Notably, Nigeria is a part of the Inclusive Framework and has committed to the
implementation of the recommendations of the BEPS Project. This newsletter
reviews the current state of BEPS implementation in Nigeria with a focus on the
8 Action Points that have been implemented by way of changes to existing
legislation, introduction of new Regulations or issuance of Guidelines and
Information Circulars by the Federal Inland Revenue Service (FIRS).
Action 1 - Addressing the tax challenges of
the digital economy
Most businesses in this era are supported by
digital technologies and there are increasingly more online/web-based transactions. As such, the revenues generated slip through established national
tax systems which were, traditionally, not designed to capture the complexities
of a digital economy. This normally results in little or no tax paid by
such global businesses in their host countries, including Nigeria.
To address the challenges of how taxing rights on
income generated from cross-border activities in the digital age should be
allocated among countries, the OECD Inclusive Framework proposed certain
approaches including Significant Economic Presence (SEP), user contribution,
marketing intangibles, and global minimum tax.
On 13 January 2020, Nigeria's President signed
Finance Bill, 2019 into law. The Finance Act, 2019 ("the Act") amends Section
13 of the Companies Income Tax Act by introducing the concept of SEP. This
Section contains provisions relating to taxation of economic value derived in
Nigeria by nonresident companies (NRCs). The amendments provide that the
profits of a company, other than a Nigerian company, from any trade or business
shall be deemed to be derived from Nigeria if such company has SEP in Nigeria.
The Finance Act does not define what constitutes
SEP but vests the Minister of Finance with the power to issue an Order on the
matter. The interpretation and factors for SEP stated in the OECD BEPS
reports may be adopted to suit the peculiarities of the Nigerian tax landscape.
Action 4 - Limiting base erosion involving
interest deductions and other financial payments
As the use of third party and related party
interest is one of the simplest profit-shifting techniques available in
international tax planning, Action 4 recommends the design of rules that limit
deductibility of interest and other financial payments made to third parties
and related parties.
The Nigeria's Finance Act restricts the interest
deductible on related party loans to 30% of Earnings Before Interest, Tax,
Depreciation and Amortisation in an accounting period and provides for a 5-year
carryover of any excess that cannot be recovered in any tax year. This
provision does not impact foreign companies in the banking and insurance
sectors.
Action Point 6 - Preventing allowance for
treaty benefits in inappropriate circumstances
Tax treaties are intended to prevent harmful double
taxation. However, it has given rise to treaty abuse and "treaty-shopping" arrangements. Action 6 addresses treaty shopping through new treaty provisions
which include specific rules and recommendations to address other forms of
treaty abuse.
Nigeria became a signatory to the Multilateral
Convention to Implement Tax Treaty Related Measures to Prevent BEPS
(Multilateral Instrument or MLI) in August 2017. However, the country is
yet to deposit her instrument of acceptance with the OECD.

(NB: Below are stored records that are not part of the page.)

One subsystem of Gut microbiome atlas model msp_0478, a genome-scale metabolic model of [Clostridium] phoceensis (metagenomic species pangenome msp_0478): 34 reactions.
The model file names no subsystems; reactions are grouped by the subsystem or pathway that their identifiers have in BiGG, VMH, KEGG or MetaCyc.

1. serine O-acetyltransferase, EC 2.3.1.30
   Acetyl-CoA + L-Serine -> CoA + O-Acetyl-L-serine  (cytosol)

2. O3-Acetyl-L-serine acetate-lyase (adding hydrogen sulfide), EC 2.5.1.47, 2.5.1.65, 4.2.99.8
   H2S + O-Acetyl-L-serine -> Acetate + H+ + L-Cysteine  (cytosol)

3. O-Acetyl-L-homoserine succinate-lyase (adding cysteine), EC 2.5.1.49, 4.2.99.9
   L-Cysteine + O-Acetyl-L-homoserine <-> Acetate + Cystathionine  (cytosol)

4. L-Cysteine L-homocysteine-lyase (deaminating), EC 4.1.99.1, 4.4.1.1, 4.4.1.8
   H2O + L-Cysteine -> NH3 + Pyruvate + H2S  (cytosol)

5. L-Cystine Lysteine-lyase (deaminating), EC 4.4.1.1, 4.4.1.8
   H2O + L-Cystine <-> NH3 + Pyruvate + Thiocysteine  (cytosol)

6. O-Acetyl-L-homoserine acetate-lyase (adding methanethiol), EC 2.5.1.49, 4.2.99.8, 4.2.99.10
   H2S + O-Acetyl-L-homoserine -> Acetate + H+ + Homocysteine  (cytosol)

7. S-Adenosyl-L-homocysteine hydrolase, EC 3.3.1.1
   Adenosine + Homocysteine -> H2O + S-Adenosyl-homocysteine  (cytosol)

8. S-Adenosyl-L-homocysteine homocysteinylribohydrolase, EC 3.2.2.9
   H2O + S-Adenosyl-homocysteine <-> Adenine + S-Ribosylhomocysteine  (cytosol)

9. Methylthioadenosine methylthioribohydrolase, EC 3.2.2.16, 3.2.2.9
   H2O + 5-Methylthioadenosine <-> Adenine + 5-Methylthio-D-ribose  (cytosol)

10. ATP:S5-methyl-5-thio-D-ribose 1-phosphotransferase, EC 2.7.1.100
   ATP + 5-Methylthio-D-ribose -> ADP + methylthioribose-1-phosphate  (cytosol)

11. 5-Methylthio-5-deoxy-D-ribose-1-phosphate ketol-isomerase, EC 5.3.1.23
   methylthioribose-1-phosphate <-> methylthioribulose-1-phosphate  (cytosol)

12. S-Methyl-5-thio-D-ribulose-1-phosphate hydro-lyase, EC 4.2.1.109
   methylthioribulose-1-phosphate -> H2O + 2,3-diketo5-methylthio-1-phosphopentane  (cytosol)

13. 2,3-diketo-5-methylthiopentyl-1-phosphate enolase, EC 3.1.3.77
   2,3-diketo5-methylthio-1-phosphopentane <-> H+ + 2-Hydroxy-3-keto-5-methylthiopentenyl-1-phosphate  (cytosol)

14. 2-hydroxy-3-keto-5-methylthiopentenyl-1-phosphate phophatase, EC 3.1.3.77
   H2O + 2-Hydroxy-3-keto-5-methylthiopentenyl-1-phosphate -> Phosphate + H+ + 1,2-dihydroxy-3-keto-5-methylthiopentene  (cytosol)

15. 1,2-dihydroxy-5-(methylthio)pent-1-en-3-one:oxygen oxidoreductase, EC 1.13.11.54
   O2 + 1,2-dihydroxy-3-keto-5-methylthiopentene -> Formate + H+ + 4-methylthio 2-oxobutyrate  (cytosol)

16. 2-keto-4-methylthiobutyrate transamination, EC 2.6.1.5, 2.6.1.57
   L-Glutamate + 4-methylthio 2-oxobutyrate <-> 2-Oxoglutarate + L-Methionine  (cytosol)

17. L-Cysteine:2-oxoglutarate aminotransferase, EC 2.6.1.3, 2.6.1.1
   2-Oxoglutarate + L-Cysteine <-> L-Glutamate + Mercaptopyruvate  (cytosol)

18. L-Cysteate:2-oxoglutarate aminotransferase, EC 2.6.1.1
   2-Oxoglutarate + L-Cysteate <-> L-Glutamate + 3-Sulfopyruvate  (cytosol)

19. 3-Sulfino-L-alanine:2-oxoglutarate aminotransferase, EC 2.6.1.1
   L-Glutamate + 3-Sulfinopyruvate -> 2-Oxoglutarate + 3-Sulfinoalanine  (cytosol)

20. ATP:L-methione S-adenosyltransferase, EC 2.5.1.6
   H2O + ATP + L-Methionine <-> Phosphate + PPi + S-Adenosyl-L-methionine  (cytosol)

21. S-Adenosyl-L-methionine carboxy-lyase, EC 4.1.1.50
   S-Adenosyl-L-methionine + H+ -> CO2 + S-Adenosylmethioninamine  (cytosol)

22. S-Adenosylmethioninamine:putrescine 3-aminopropyltransferase, EC 2.5.1.16
   Putrescine + S-Adenosylmethioninamine -> H+ + 5-Methylthioadenosine + Spermidine  (cytosol)

23. S-Adenosylmethioninamine:putrescine 3-aminopropyltransferase, EC 2.5.1.16, 2.5.1.22
   Spermidine + S-Adenosylmethioninamine -> H+ + 5-Methylthioadenosine + Spermine  (cytosol)

24. S-Adenosyl-L-methionine:DNA (cytosine-5-)-methyltransferase, EC 2.1.1.37
   S-Adenosyl-L-methionine + DNA cytosine -> S-Adenosyl-homocysteine + H+ + DNA 5-methylcytosine  (cytosol)

25. L-Methionine methanethiol-lyase (deaminating), EC 4.4.1.11
   H2O + L-Methionine <-> NH3 + 2-Oxobutyrate + MTTL  (cytosol)

26. 5-Methyltetrahydrofolate:L-homocysteine S-methyltransferase, EC 2.1.1.13, 2.1.1.14
   5-Methyltetrahydrofolate + Homocysteine -> L-Methionine + Tetrahydrofolate  (cytosol)

27. O-Succinyl-L-homoserine succinate-lyase (adding cysteine), EC 2.5.1.48, 4.2.99.9, 2.5.1.-
   H2S + O-Succinyl-L-homoserine -> Succinate + H+ + Homocysteine  (cytosol)

28. L-Cysteine:oxygen oxidoreductase, EC 1.13.11.20
   O2 + L-Cysteine -> H+ + 3-Sulfinoalanine  (cytosol)

29. L-Serine hydro-lyase (deaminating), EC 4.3.1.17
   L-Serine <-> H2O + Dehydroalanine  (cytosol)

30. Acetyl-CoA:L-homoserine O-acetyltransferase, EC 2.3.1.31
   Acetyl-CoA + L-Homoserine -> CoA + O-Acetyl-L-homoserine  (cytosol)

31. O-Acetyl-L-homoserine acetate-lyase (adding methanethiol), EC 2.5.1.49
   H2S2O3 + O-Acetyl-L-homoserine + trdrd -> Acetate + Sulfite + Homocysteine + trdox  (cytosol)

32. Succinyl-CoA:L-homoserine O-succinyltransferase, EC 2.3.1.46
   Succinyl-CoA + L-Homoserine -> CoA + O-Succinyl-L-homoserine  (cytosol)

33. O-Succinyl-L-homoserine succinate-lyase (adding cysteine), EC 2.5.1.48, 4.2.99.9
   H2O + O-Succinyl-L-homoserine -> NH3 + Succinate + H+ + 2-Oxobutyrate  (cytosol)

34. L-cysteate bisulfite-lyase (deaminating), EC 4.4.1.25
   H2O + L-Cysteate -> NH3 + Pyruvate + Sulfite  (cytosol)

Subsystem: Cysteine and methionine metabolism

Meanwhile, the FIRS in December 2019 issued an Information
Circular on claim of tax treaty benefits in Nigeria. The Circular provides
guidance and clarity on the determination of benefits under different tax
treaties, and the requirements and procedure for accessing such benefits.

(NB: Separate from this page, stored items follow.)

Acidaminococcus fermentans DSM 20731 (complicatedZ/CGP): Glycine, serine, alanine, and threonine metabolism
Organism: Acidaminococcus fermentans DSM 20731
14 reactions and 14 genes.
The model file names no subsystems; reactions are grouped by the subsystem or pathway that their identifiers have in BiGG, VMH, KEGG or MetaCyc.

reaction | equation | compartment | EC | gene rule | PMID
aspartate kinase, irreversible | L-aspartate + ATP -> 4-Phospho-L-aspartate + ADP | cytosol | - | 591001.3.1167.peg | -
choline dehydrogenase | Choline + NAD+ -> betaine aldehyde + H+ + NADH | cytosol | 1.1.1.-, 1.1.1.1 | g.2555.peg.1706 | -
glycine cleavage complex | S-Aminomethyldihydrolipoylprotein + 5,6,7,8-Tetrahydrofolate -> Dihydrolipolprotein + 5,10-Methylenetetrahydrofolate + Ammonium | cytosol | 2.1.2.10 | g.2555.peg.560 | -
homoserine kinase | ATP + L-homoserine -> ADP + H+ + O-phosphonato-L-homoserine(2-) | cytosol | 2.7.1.39 | 591001.3.1205_6.peg | -
Threonine Synthase | H2O + O-phosphonato-L-homoserine(2-) -> phosphate + L-threonine | cytosol | 4.2.3.1 | 591001.3.1516.peg | -
Threonine aldolase | L-threonine -> Acetaldehyde + Glycine | cytosol | - | 591001.3.702.peg | -
glycine C-acetyltransferase irreversible | Acetyl-CoA + Glycine -> L-2-amino-3-oxobutanoic acid + CoA | cytosol | - | 1006003.3.peg.1507 | -
L-Threonine Deaminase | L-threonine -> 2-Oxobutanoate + Ammonium | cytosol | 4.3.1.19 | 591001.3.1427_2.peg | -
Phosphoserine Transaminase | 3-phosphonatooxypyruvate(3-) + L-glutamate -> 2-Oxoglutarate + O-Phospho-L-serine | cytosol | 2.6.1.52 | 591001.3.236_2.peg | -
pro-D[c]:oxygen oxidoreductase (deaminating) | O2 + D-proline -> 1-pyrroline-2-carboxylate + Hydrogen peroxide + H+ | cytosol | 1.4.3.3 | DJ41_RS22270 | -
glycine hydroxymethyltransferase | L-serine + 5,6,7,8-Tetrahydrofolate -> Glycine + H2O + 5,10-Methylenetetrahydrofolate | cytosol | - | Bacillus_subtilis_B_1__.RAST.CDS.517 | -
aminopropanol dehydrogenase | ammonioacetone + H+ + NADH -> 1-Aminopropan-2-ol + NAD+ | cytosol | 1.1.1.75 | - | -
L-Serine hydro-lyase (adding homocysteine) | Hydrogen sulfide + L-serine -> L-cysteine + H2O | cytosol | - | WP_003828510.1 or BBBR_RS02360 | -
L-allo-Threonine Aldolase | L-Allo-threonine -> Acetaldehyde + Glycine | cytosol | - | BQ2674_RS01445 | -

Action Points 8 to 10 - Aligning Transfer
Pricing (TP) outcomes to value creation
Actions 8 to 10 clarify and strengthen the existing
standards and provides guidance on the application of the arm's length
principle for proper pricing of intragroup support services and
hard-to-value-intangibles based on the arm's length principle.
Nigeria has since revised the TP compliance
requirements relating to intragroup services, intangibles, capital rich, low
function companies, commodities transactions, procurement arrangements etc. The
changes were made in the Income Tax (Transfer Pricing) Regulations 2018 ("the
revised Regulations"). The revised Regulations also imposes stiff
penalties for different types of compliance infringements.
Action 13 - Transfer Pricing documentation
and Country-by-Country (CbC) reporting
The BEPS Action 13 report recommends a three-tier
standardized approach to transfer pricing documentation. The three documents
(master file, local file and CbC Report) will require taxpayers to articulate
consistent TP positions and provide tax administrations with useful information
to assess TP risks as well as ease the process of carrying out tax audits.
To align with the BEPS Action 13 recommendations on
TP documentation and CbC reporting, Nigeria incorporated changes to TP
documentation requirements in the revised Regulations. Paragraph 17 (1) of the
revised TP Regulations requires connected taxable persons to maintain
contemporaneous TP documentation comprising Master and Local files.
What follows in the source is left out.